## [Activity]
Your response should consist solely of the lines from the one containing "KEGG pathway vjp00511" through the final line of the entries, repeated exactly.

## [Material provided]
Organism: Chlamydomonas reinhardtii
Source: MapMan bin assignment (PLAZA 5.0)

Apyrase (1):
CHLRE_03g184800v5

Adenine uptake transporter (2):
- CHLRE_06g260700v5 (uncharacterized protein)
- CHLRE_10g448450v5 (uncharacterized protein)

MapMan bin: Nucleotide metabolism > purines > extracellular ATP
Identifier: 6.1.6
Parent terms: is a Nucleotide metabolism > purines
Child terms with annotated genes: Nucleotide metabolism > purines > extracellular ATP > apyrase (APY) (1); Nucleotide metabolism > purines > extracellular ATP > adenine uptake transporter (AZG) (2)
A KEGG organism pathway
Organism: Actinoalloteichus hoggarensis (Prokaryotes > Bacteria > Actinomycetota > Actinoalloteichus)

## Reaction sequence 1
(1) 5-Phospho-alpha-D-ribose 1-diphosphate <=> 1-(5-Phospho-D-ribosyl)-ATP. 1-(5-Phospho-D-ribosyl)-ATP + Diphosphate <=> ATP + 5-Phospho-alpha-D-ribose 1-diphosphate (R01071, EC 2.4.2.17). Catalysed by ATP phosphoribosyltransferase: hisG (AHOG_12090).
(2) 1-(5-Phospho-D-ribosyl)-ATP => Phosphoribosyl-AMP. 1-(5-Phospho-D-ribosyl)-ATP + H2O <=> Phosphoribosyl-AMP + Diphosphate (R04035, EC 3.6.1.31). Catalysed by phosphoribosyl-ATP pyrophosphohydrolase: hisE (AHOG_12085).
(3) Phosphoribosyl-AMP => 5-(5-Phospho-D-ribosylaminoformimino)-1-(5-phosphoribosyl)-imidazole-4-carboxamide. Phosphoribosyl-AMP + H2O <=> 5-(5-Phospho-D-ribosylaminoformimino)-1-(5-phosphoribosyl)-imidazole-4-carboxamide (R04037, EC 3.5.4.19). Catalysed by phosphoribosyl-AMP cyclohydrolase: AHOG_09360.
(4) 5-(5-Phospho-D-ribosylaminoformimino)-1-(5-phosphoribosyl)-imidazole-4-carboxamide => N-(5'-Phospho-D-1'-ribulosylformimino)-5-amino-1-(5''-phospho-D-ribosyl)-4-imidazolecarboxamide. Reaction R04640. No gene of this genome is placed on this step.
(5) N-(5'-Phospho-D-1'-ribulosylformimino)-5-amino-1-(5''-phospho-D-ribosyl)-4-imidazolecarboxamide => D-erythro-1-(Imidazol-4-yl)glycerol 3-phosphate. N-(5'-Phospho-D-1'-ribulosylformimino)-5-amino-1-(5''-phospho-D-ribosyl)-4-imidazolecarboxamide + L-Glutamine <=> D-erythro-1-(Imidazol-4-yl)glycerol 3-phosphate + 1-(5'-Phosphoribosyl)-5-amino-4-imidazolecarboxamide + L-Glutamate (R04558, EC 4.3.2.10). Catalysed by imidazole glycerol-phosphate synthase subunit HisF: hisF (AHOG_09350); imidazole glycerol-phosphate synthase subunit HisH: hisH (AHOG_09325).
(6) D-erythro-1-(Imidazol-4-yl)glycerol 3-phosphate => 3-(Imidazol-4-yl)-2-oxopropyl phosphate. D-erythro-1-(Imidazol-4-yl)glycerol 3-phosphate <=> 3-(Imidazol-4-yl)-2-oxopropyl phosphate + H2O (R03457, EC 4.2.1.19). Catalysed by imidazoleglycerol-phosphate dehydratase: hisB (AHOG_09310).
(7) 3-(Imidazol-4-yl)-2-oxopropyl phosphate <=> L-Histidinol phosphate. L-Histidinol phosphate + 2-Oxoglutarate <=> 3-(Imidazol-4-yl)-2-oxopropyl phosphate + L-Glutamate (R03243, EC 2.6.1.9). Catalysed by histidinol-phosphate aminotransferase: hisC (AHOG_09270), pat (AHOG_00775).
(8) L-Histidinol phosphate => L-Histidinol. L-Histidinol phosphate + H2O <=> L-Histidinol + Orthophosphate (R03013, EC 3.1.3.15). Catalysed by histidinol-phosphatase: hisN2 (AHOG_24715).
(9) L-Histidinol => L-Histidinal. L-Histidinol + NAD+ <=> L-Histidinal + NADH + H+ (R03012, EC 1.1.1.23). Catalysed by histidinol dehydrogenase: hisD (AHOG_09265).
(10) L-Histidinal => L-Histidine. L-Histidinal + H2O + NAD+ <=> L-Histidine + NADH + H+ (R01163, EC 1.1.1.23). Catalysed by histidinol dehydrogenase: hisD.

## Reaction sequence 2
(1) L-Histidine => Urocanate. L-Histidine <=> Urocanate + Ammonia (R01168, EC 4.3.1.3). Catalysed by histidine ammonia-lyase: hutH (AHOG_24250).
(2) Urocanate => 4-Imidazolone-5-propanoate. 4-Imidazolone-5-propanoate <=> Urocanate + H2O (R02914, EC 4.2.1.49). Catalysed by urocanate hydratase: hutU (AHOG_24245).
(3) 4-Imidazolone-5-propanoate => N-Formimino-L-glutamate. 4-Imidazolone-5-propanoate + H2O <=> N-Formimino-L-glutamate (R02288, EC 3.5.2.7). Catalysed by imidazolonepropionase: hutI3 (AHOG_24210).
(4) N-Formimino-L-glutamate => N-Formyl-L-glutamate. Reaction R02286. No gene of this genome is placed on this step.
(5) N-Formyl-L-glutamate => L-Glutamate. Reaction R00525. No gene of this genome is placed on this step.

## Reaction sequence 3
(1) L-Glutamate + L-Cysteine => gamma-L-Glutamyl-L-cysteine. ATP + L-Glutamate + L-Cysteine <=> ADP + Orthophosphate + gamma-L-Glutamyl-L-cysteine (R00894, EC 6.3.2.2). Catalysed by glutamate---cysteine ligase: gshA1 (AHOG_10775), gshA2 (AHOG_21305).
(2) New starting compound: L-Histidine => Hercynine. L-Histidine + 3 S-Adenosyl-L-methionine + H+ <=> Hercynine + 3 S-Adenosyl-L-homocysteine (R01169, EC 2.1.1.44). Catalysed by L-histidine Nalpha-methyltransferase: egtD (AHOG_10790).
(3) gamma-L-Glutamyl-L-cysteine + Hercynine => gamma-L-Glutamyl-S-(hercyn-2-yl)-L-cysteine S-oxide. Hercynine + gamma-L-Glutamyl-L-cysteine + Oxygen <=> gamma-L-Glutamyl-S-(hercyn-2-yl)-L-cysteine S-oxide + H2O (R11013, EC 1.14.99.50). Catalysed by gamma-glutamyl hercynylcysteine S-oxide synthase: egtB1 (AHOG_10780).
(4) gamma-L-Glutamyl-S-(hercyn-2-yl)-L-cysteine S-oxide => S-(Hercyn-2-yl)-L-cysteine S-oxide. gamma-L-Glutamyl-S-(hercyn-2-yl)-L-cysteine S-oxide + H2O <=> S-(Hercyn-2-yl)-L-cysteine S-oxide + L-Glutamate (R11021, EC 3.5.1.118). Catalysed by gamma-glutamyl hercynylcysteine S-oxide hydrolase: egtC (AHOG_10785).
(5) S-(Hercyn-2-yl)-L-cysteine S-oxide => Ergothioneine. Reaction R11023. No gene of this genome is placed on this step.

## Further reactions
* Imidazole-4-acetaldehyde => Imidazole-4-acetate. Imidazole-4-acetaldehyde + NAD+ + H2O <=> Imidazole-4-acetate + NADH + H+ (R04065, EC 1.2.1.3). Catalysed by aldehyde dehydrogenase (NAD+): ald1 (AHOG_07450), aldA (AHOG_25250), puuC (AHOG_13525).
* N-Methylhistamine => Methylimidazole acetaldehyde. N-Methylhistamine + H2O + Oxygen <=> Methylimidazole acetaldehyde + Ammonia + Hydrogen peroxide (R04674, EC 1.4.3.4). Catalysed by monoamine oxidase: rebO (AHOG_07990).

The pathway described above: Histidine metabolism - Actinoalloteichus hoggarensis
KEGG pathway ahg00340
Class: Metabolism > Amino acid metabolism
Pyruvate metabolism in Thiothrix nivea DSM 5205
Subsystem of EMBL GEMs Thiothrix nivea DSM 5205, a genome-scale metabolic model of Thiothrix nivea DSM 5205. It holds 11 reactions and 11 genes.
The model file names no subsystems; reactions are grouped by the subsystem or pathway that their identifiers have in BiGG, VMH, KEGG or MetaCyc.

1. Acetate kinase, EC 2.7.2.15
   Acetate + ATP ⇌ Acetyl phosphate + ADP  (cytosol)
   Genes: WP_002708993.1 or WP_002710361.1

2. Phosphotransacetylase, EC 2.3.1.8
   Acetyl-CoA + Phosphate ⇌ Acetyl phosphate + Coenzyme A  (cytosol)
   Genes: WP_002710360.1

3. Acetyl-CoA synthetase, EC 6.2.1.1
   Acetate + ATP + Coenzyme A → Acetyl-CoA + AMP + Diphosphate  (cytosol)
   Genes: WP_002708245.1

4. Acetaldehyde dehydrogenase (acetylating), EC 1.2.1.10
   Acetaldehyde + Coenzyme A + Nicotinamide adenine dinucleotide ⇌ Acetyl-CoA + H+ + Nicotinamide adenine dinucleotide - reduced  (cytosol)
   Genes: WP_002710624.1

5. (S)-Malate:(acceptor) oxidoreductase, EC 1.1.5.4
   Flavin adenine dinucleotide oxidized + L-Malate → Flavin adenine dinucleotide reduced + Oxaloacetate  (cytosol)
   Genes: WP_002709924.1

6. Oxaloacetate decarboxylase, EC 4.1.1.3
   H+ + Oxaloacetate → CO2 + Pyruvate  (cytosol)
   Genes: WP_002710203.1

7. D-lactate dehydrogenase, EC 1.1.1.28
   D-Lactate + Nicotinamide adenine dinucleotide ⇌ H+ + Nicotinamide adenine dinucleotide - reduced + Pyruvate  (cytosol)
   Genes: WP_002710678.1

8. Pyruvate synthase
   Coenzyme A + 2 Flavodoxin semi oxidized + Pyruvate → Acetyl-CoA + CO2 + 2 Flavodoxin reduced + H+  (cytosol)
   Genes: WP_002709131.1

9. D-Lactaldehyde NAD+ oxidoreductase (glutathione-formylating)
   Reduced glutathione + D-Lactaldehyde + Nicotinamide adenine dinucleotide ⇌ H+ + (R)-S-Lactoylglutathione + Nicotinamide adenine dinucleotide - reduced  (cytosol)
   Genes: WP_002706886.1

10. Alcohol dehydrogenase  reverse rxn  acetaldehyde   ethanol, EC 1.1.1.71
   Acetaldehyde + H+ + Nicotinamide adenine dinucleotide - reduced → Ethanol + Nicotinamide adenine dinucleotide  (cytosol)
   Genes: WP_002710496.1

11. Alcohol dehydrogenase (ethanol), EC 1.1.1.71
   Ethanol + Nicotinamide adenine dinucleotide ⇌ Acetaldehyde + H+ + Nicotinamide adenine dinucleotide - reduced  (cytosol)
   Genes: WP_002706886.1 or WP_002710496.1
One subsystem of 1755241.3 (emmamglass/ProbioticsAndWomensHealth), a genome-scale metabolic model of Anaerococcus nagyae: 4 reactions and 4 genes.
The model file names no subsystems; reactions are grouped by the subsystem or pathway that their identifiers have in BiGG, VMH, KEGG or MetaCyc.

1. dicarboxylate 3oxoacyl-coa thiolase (c7:0), EC 2.3.1.-
   3-Ketopimelyl-CoA + CoA ⇌ Glutaryl-CoA + Acetyl-CoA  (cytosol)
   Genes: cct:CC1_30790

2. (S)-3-Hydroxybutanoyl-CoA:NADP+ oxidoreductase, EC 1.1.1.157
   NADPH + H+ + Acetoacetyl-CoA ⇌ (S)-3-Hydroxybutyryl-CoA + NADP  (cytosol)
   Genes: cbut:ATN24_03170

3. Glutaconyl Coenzyme A Decarboxylase, EC 4.1.1.70, 7.2.4.e
   Glutaconyl-1-CoA + H+ → CO2 + Crotonyl-CoA  (cytosol)
   Genes: ped:ING2D1G_1422

4. 4-Carboxymuconolactone carboxy-lyase, EC 4.1.1.44
   4-Carboxymuconolactone + H+ → 3-oxoadipate-enol-lactone + CO2  (cytosol)
   Genes: vbc:C5Q97_18630

Subsystem: Benzoate degradation
Other glycan degradation - Vibrio japonicus
KEGG pathway vjp00511
Organism: Vibrio japonicus (Prokaryotes > Bacteria > other Gammaproteobacteria > Vibrio)
Class: Metabolism > Glycan biosynthesis and metabolism

Genes
NP165_10780: family 20 glycosylhydrolase [K12373; EC 3.2.1.52]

## [Response to this task]
KEGG pathway vjp00511
Organism: Vibrio japonicus (Prokaryotes > Bacteria > other Gammaproteobacteria > Vibrio)
Class: Metabolism > Glycan biosynthesis and metabolism

Genes
NP165_10780: family 20 glycosylhydrolase [K12373; EC 3.2.1.52]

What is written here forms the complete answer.